焼肉ドラゴン [シネマ&演劇]
かつて演劇賞を総なめにした舞台を鄭義信監督が初めてメガホンをとり、映画化した。TOHO日比谷でさっそくみた。昭和の高度成長期、万博を前にした大阪が舞台。働けば豊かになると信じた、幸せなころの日本人を描いた「三丁目の夕日」とは対極の物語。在日の人たちの喜怒哀楽を描く。
真木よう子、井上真央、桜庭ななみの三姉妹に大泉洋がからむ。焼肉屋のホルモンくさい店内で、恋をして、けんかして、飲んで、にぎやかな日常。戦争にかり出され、敗戦を迎え、故郷を失い、日本で生きていくしかない朝鮮人。小さいころには近くにそんな地区があって、親にはあまり近づくなと言われたことを思い出した。
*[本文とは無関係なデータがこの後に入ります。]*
Organism: Syntrophobacter fumaroxidans (strain DSM 10017 / MPOB)

Sub-pathway: pyridoxine 5'-phosphate from D-erythrose 4-phosphate
Step 3 of 5: Phosphoserine aminotransferase, gene serC (Sfum_2083), UniProt A0LK14, EC 2.6.1.52
  O-phospho-L-serine + 2-oxoglutarate = 3-phosphooxypyruvate + L-glutamate [RHEA:14329]
  4-(phosphooxy)-L-threonine + 2-oxoglutarate = (R)-3-hydroxy-2-oxo-4-phosphooxybutanoate + L-glutamate [RHEA:16573]
  Cofactors: pyridoxal 5'-phosphate
  Location: Cytoplasm
  Function: Catalyzes the reversible conversion of 3-phosphohydroxypyruvate to phosphoserine and of 3-hydroxy-2-oxo-4-phosphonooxybutanoate to phosphohydroxythreonine.
  Evidence for the pathway: by sequence model
Step 4 of 5: 4-hydroxythreonine-4-phosphate dehydrogenase, gene pdxA (Sfum_1601), UniProt A0LIN6, EC 1.1.1.262
  4-(phosphooxy)-L-threonine + NAD(+) = 3-amino-2-oxopropyl phosphate + CO2 + NADH [RHEA:32275]
  Cofactors: Zn(2+), Mg(2+), Co(2+)
  Location: Cytoplasm
  Function: Catalyzes the NAD(P)-dependent oxidation of 4-(phosphooxy)-L-threonine (HTP) into 2-amino-3-oxo-4-(phosphooxy)butyric acid which spontaneously decarboxylates to form 3-amino-2-oxopropyl phosphate (AHAP).
  Evidence for the pathway: by sequence model
Step 5 of 5: Pyridoxine 5'-phosphate synthase, gene pdxJ (Sfum_2166), UniProt A0LK96, EC 2.6.99.2
  3-amino-2-oxopropyl phosphate + 1-deoxy-D-xylulose 5-phosphate = pyridoxine 5'-phosphate + phosphate + 2 H2O + H(+) [RHEA:15265]
  Location: Cytoplasm
  Function: Catalyzes the complicated ring closure reaction between the two acyclic compounds 1-deoxy-D-xylulose-5-phosphate (DXP) and 3-amino-2-oxopropyl phosphate (1-amino-acetone-3-phosphate or AAP) to form pyridoxine 5'-phosphate (PNP) and inorganic phosphate.
  Evidence for the pathway: by sequence model

Pathway: pyridoxine 5'-phosphate biosynthesis (cofactor biosynthesis) in Syntrophobacter fumaroxidans (strain DSM 10017 / MPOB).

厳然として残る差別の実態を、それと闘い、たくましく生きる焼肉屋一家の姿を描くことで訴える。再開発で立ち退きを迫られ、最後は北へ、南へ、家族はバラバラになる。キム・サンホ演じる父親は「離れていても家族」と涙ながらにつぶやく。絆とかいう言葉ではなく、助け合って生きる人々の「血の濃さ」みたいなものを感じた。